In these trying times, we think we all could use some tips on how to get what you need without getting riled – or making other people riled. Jessica Winter, writing for Slate a few years ago, coined a term that’s unforgettable. Her post, titled The Kindly Brontosaurus: The amazing, prehistoric posture that will get you whatever you want, whenever you want it, gives her readers a foolproof method for getting service without making service providers angry at you.
The Brontosaurus Posture
Her article was targeted at fliers who needed to get the last standby seat on a crowded flight, based on another Slate travel article from Amy Webb. Gate agents, Webb said, would prefer not to deal with you. They want you to state your case and sit down – preferably out of their range of sight. But you’ll never get what you need through compliance, she writes. “Stand next to the gate agent, even if they ask you to sit down,” she writes. “Be polite but firm.”
Amy Webb tells you what to do. Jessica Winter picks up from there on how to do it. She calls the perfect pose “The Kindly Brontosaurus” and describes it like this:
“You must stand quietly and lean forward slightly, hands loosely clasped in a faintly prayerful arrangement. You will be in the gate agent’s peripheral vision—close enough that he can’t escape your presence, not so close that you’re crowding him—but you must keep your eyes fixed placidly on the agent’s face at all times. Assemble your features in an understanding, even beatific expression. Do not speak unless asked a question. Whenever the gate agent says anything, whether to you or other would-be passengers, you must nod empathically. Continue as above until the gate agent gives you your seat number. The Kindly Brontosaurus always gets a seat number.”
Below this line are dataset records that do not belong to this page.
Source: Rummagene, which extracts columns of genes from supplementary tables. Genes are given as human symbols even where the study used another organism, and not in the table's order.

Genes (7): DDIT3, EDEM3, EIF2AK3, MAPK8, SHQ1, SIRT7, STAT3
Column: CCS3-18-e12054.nxml-TABLE_1-Molecular_profile

Paper: PMC11647052
Paper: PMC12239379
Source: Rummagene, which extracts columns of genes from supplementary tables. Genes are given as human symbols even where the study used another organism, and not in the table's order.

Column: 13059_2025_3611_MOESM2_ESM.xlsx-p10-Unnamed_1
Genes (18): ADA, CCL23, CD40, CD5, CD6, CDCP1, CXCL1, CXCL11, CXCL5, CXCL6, DNER, IL18, IL7, PRH2, SIRT2, SULT1A1, TNFRSF11B, TNFSF12

Column: 13059_2025_3611_MOESM2_ESM.xlsx-p10-Unnamed_8
Genes (7): AXIN1, CCL23, CD5, PRH2, SIRT2, SULT1A1, TNFSF12
Column: 13058_2022_1540_MOESM6_ESM.xlsx-11B-Unnamed_7
Caption: confidence copy number alterations and structural variants for each of the PDXs (Additional file **6**)  Additional file 6: Table S11. List of copy number alterations and identified in the PDXs
Genes (229): KTN1, TRIM27, MRPS28, CACHD1, PPP6C, TFG, HLA-A, MAFA, BCL10, STAT4, ROBO1, DCUN1D1, FSTL5, ETV1, PROSER1, PML, CHN1, ZMYND11, JARID2, STAG1, HDAC9, PRDM2, SLC31A1, KIT, CNTN4, ADGRB1, NFE2L3, TDG, CYP1B1, CDK6, HEY1, YWHAQ, PAX3, FBXW7, RNF213, GRB2, KRT73, GNAS, PRRX1, SMYD3, IMMP2L, CDC73, ZNF384, TBC1D4, APH1A, DMP1, SLC44A5, JUN, POLH, MAP3K2, NCAPD3, TGFBR2, FLG, PDE4D, EPAS1, SSTR1, ABCB1, UGT1A1, PAX8, MYOC, BCL11A, JAZF1, NCAPH2, EIF5A2, PRSS1, MSI2, NFE2L2, CXCR4, TFPT, MARK1, XBP1, TENM2, MLH1, PPP2R1A, LASP1, CDH11, LRP1B, FAT3, SOCS2, RARB, GPC5, SEC31A, BTG1, EPHA5, RECQL4, PPP1R3A, SHH, INHBA, FAT1, HLF, RBFOX1, CD33, EPHA6, MECOM, HIF1A, RIMS2, SET, INPP4B, FH, FLT1, LRIG1, SPEN, CNTRL, EPHB1, NOTCH1, SLIT2, PSIP1, PKHD1, ANKRD17, CADM2, GABRA6, FOXA1, SYK, MLF1, PDS5B, CDK8, FCGR2B, ADGRL3, NEGR1, TRAF2, PTK2, APC, MAP4K4, U2AF2, ACVR1, GNA12, H3-5, KRAS, TEC, ITK, FGF10, RNF20, HMGA2, MYC, NDRG1, TLR4, ROBO2, PRDM16, RAP1GDS1, RPL5, FANCL, PTPRN2, ELK3, CDKN2AIP, GABRG1, BRCA2, AFDN, CDH20, TAS2R3, MAD1L1, BCL6, LCP1, PGR, NFKB1, NFKBIA, ARID2, RXRA, SNCAIP, KDM2B, HSP90AB1, OGFR, BCL7A, IKBKE, GUCY1A2, MAP3K1, PAPPA2, GSK3B, EP400, DPP6, PTPRO, CSMD1, NTRK1, SMG1, MLLT3, BRD3, CHD7, SPRED1, IKZF1, PTPA, SSBP2, MAGI2, MYH9, PLCG2, EGFR, CSMD3, PTP4A3, CDH6, USH2A, LPP, ETV6, NEDD9, BPTF, MTDH, NCSTN, PIK3R1, RAB35, EPHA3, HRAS, FNBP1, CBLB, RBM10, SMAD4, ERCC4, TRAF5, MYCL, LRRK2, PAX5, KLF6, USP9X, NELL2, CBX8, TNFRSF14, PTPRD, MYH11, DDX11, HDAC2, TNFRSF11A, SRSF2, SLCO1B1, POU1F1, GRIN2A, PCLO, WRN, POLQ, ALK, XPC, CABLES1, ARHGAP26, FANCM

Column: 13058_2022_1540_MOESM6_ESM.xlsx-11C-Unnamed_7
Caption: confidence copy number alterations and structural variants for each of the PDXs (Additional file **6**)  Additional file 6: Table S11. List of copy number alterations and identified in the PDXs
Genes (294): MAP3K13, ADGRL3, ETV4, TDG, SOCS2, COL1A1, SLC34A2, HPSE2, PRSS1, MAPK3, MAP3K2, ZNF703, PPP2R2A, FGF10, KDM5C, GABRB3, ARHGAP26, FOXA2, BTG1, IL2RA, EREG, ROBO2, SF3B1, GAS7, LIFR, WWOX, TOP2A, CYLD, FGF14, EHF, MAML1, GATA3, CEP57, RIMS2, CHN1, ERC1, PTP4A3, RARB, FBXW7, EPHA6, USP9X, GRM5, SPRED1, MYC, ETS1, CEBPA, AMER1, PAX5, TNFRSF11A, AFDN, SLCO1B1, ADGRB1, HSP90AA1, LRRK2, PPP1CB, CUX1, NFKB1, DCK, EIF4A2, KLHL6, GRIN2A, CDA, SPEG, CAMTA1, SEC31A, PTEN, PTP4A1, MAPK10, CDH20, TENM2, RPL22, PRKG1, STAG1, FSTL5, GRB2, RANBP2, IL6, MACROD2, HECW2, MAP3K9, BTLA, ZNF227, CTNNB1, MAP4K4, PALB2, YWHAQ, SLX4, ADAMTS12, SLC31A1, EML4, SLIT2, NUTM1, RCSD1, ATF1, SDHA, ZHX2, SSBP2, HDAC9, PCDH15, PSMB1, CCN6, PRKN, PCLO, AR, SOX17, DCUN1D1, EPHA5, MAGED1, TSHR, CDH2, TAF1, JAG1, ASXL1, HMCN1, FANCF, PHGDH, CEP43, SMAD3, EPHB6, FOXO3, SIRT3, ADGRA2, MAGI2, ZNF746, MAPK8, ETV1, DMD, RECQL4, ZMYND11, CHD6, SMARCB1, PREX2, MLLT10, IKZF1, CBLB, MALT1, RBM10, CNTN4, FHIT, LPP, SH3GL1, ETV6, CTNNA3, HNF1B, DDX3X, INPP5D, ERBB4, TFG, EPHA3, ITK, STRN3, CDK8, ABL2, IRS2, EGFR, APH1A, CUL2, AKT3, MIB1, NELL2, RXRA, TRIP11, TEC, ACVR1, PAPPA2, INSR, TRIP12, EP400, PML, ZEB2, CHEK1, ZNF384, DIS3L2, CHD7, ANKRD17, PTK2, FGFR2, PLCG2, PCBP1, LAMA2, WAC, MSN, CDK6, WSB1, BDH1, ING1, FAT3, FAS, E2F3, PIK3R1, GMPS, LRIG1, IMMP2L, KCNB2, SLC1A2, CAD, HYDIN, BDNF, RUNX1, PRF1, S1PR2, DMP1, RAF1, FANCM, HDAC2, ELK3, TUBB3, CYP19A1, SBDS, PRKDC, ARID1B, BCL6, IL21R, DPP6, CSMD3, WT1, MTDH, WRN, RAB35, GART, FLG, CDH1, SRC, HMGA2, CCDC88A, GPC5, NCOA4, HIF1A, ABCB11, FOLR2, CXCR4, SH2B3, SMYD1, TBL1XR1, HIP1, NCAPD3, NFKBIA, CD22, ACVR2A, SSX2, FOXP1, LAMA1, CDH11, CLASP1, ANKRD12, NBN, MYH9, CDH6, NCOA2, RELN, H3C2, GABRA6, KTN1, IGF1R, CTNNA1, FADD, SMARCA2, TSHZ3, UGT1A1, TIAM2, U2AF2, CIC, DCLRE1C, FLYWCH1, NOD1, FCGR2B, XPC, CSMD1, TNFRSF14, PTPRN2, NDRG1, LRP1B, ZC3HAV1, MAPK1, EPHB1, ARHGAP35, PNP, KLF6, BCL2, SMC1A, TNFRSF10A, INHBA, TGFBR2, ASXL2, NOTCH1, MGMT, INPP4B, MAP3K6, CHD2, CLTCL1, GUCY1A2, KRAS, KDM5A, MKI67
Paper: PMC7262457
Source: Rummagene, which extracts columns of genes from supplementary tables. Genes are given as human symbols even where the study used another organism, and not in the table's order.

Column: Table_3.DOCX-0-ATGs
Caption: introducing the corresponding complementation plasmid in both α and a mating-type atgΔ mutants (see **Supplementary Table S3**)  Click here for additional data file
Genes (9): ATG14, ATG13, ULK1, BECN1, ATG5, ATG12, WIPI1, ATG3, ATG7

Winter claims this pose has gotten her a seat on a sold-out flight – at Christmas – a seat at an oversold celebrity event, and a change of mind from her boss. Powerful stuff.
Don’t get aggressive, get humble
It’s worth noting that the Kindly Brontosaurus posture is the inverse of how most people trying to get their way look. Your typical exasperated customer is aggressive, displaying angry body language, impatient, jerky gestures, and a fierce expression, complete with angrily clamped lips. You may recognize that pose from your own ancient, less evolved, history. You may also recognize that anger seldom wins the day with an overwhelmed customer service agent who is paid by the hour.
The Kindly Brontosaurus posture works because it’s humble, according to Dr. Lillian Glass, body language expert and author. She says that, contrary to what most people think, giving power to the other person makes them more inclined to want to help you. That’s been our experience, as well; when you try to assert that you’re in control, the other person is more likely to dig in and resist.
Adam Sicinski, founder of IQ Matrix, writes in his blog that power from exerting dominance “is fleeting, while [power from humility] is subtle but lasting.” Sicinski defines the power of humility as “showing respect and courtesy to others … and being gracious in victory as well as in defeat. It’s about being assertive but not aggressive, about showing self-confidence but never at the expense of others; and …giving to others what they would essentially like to give to themselves.”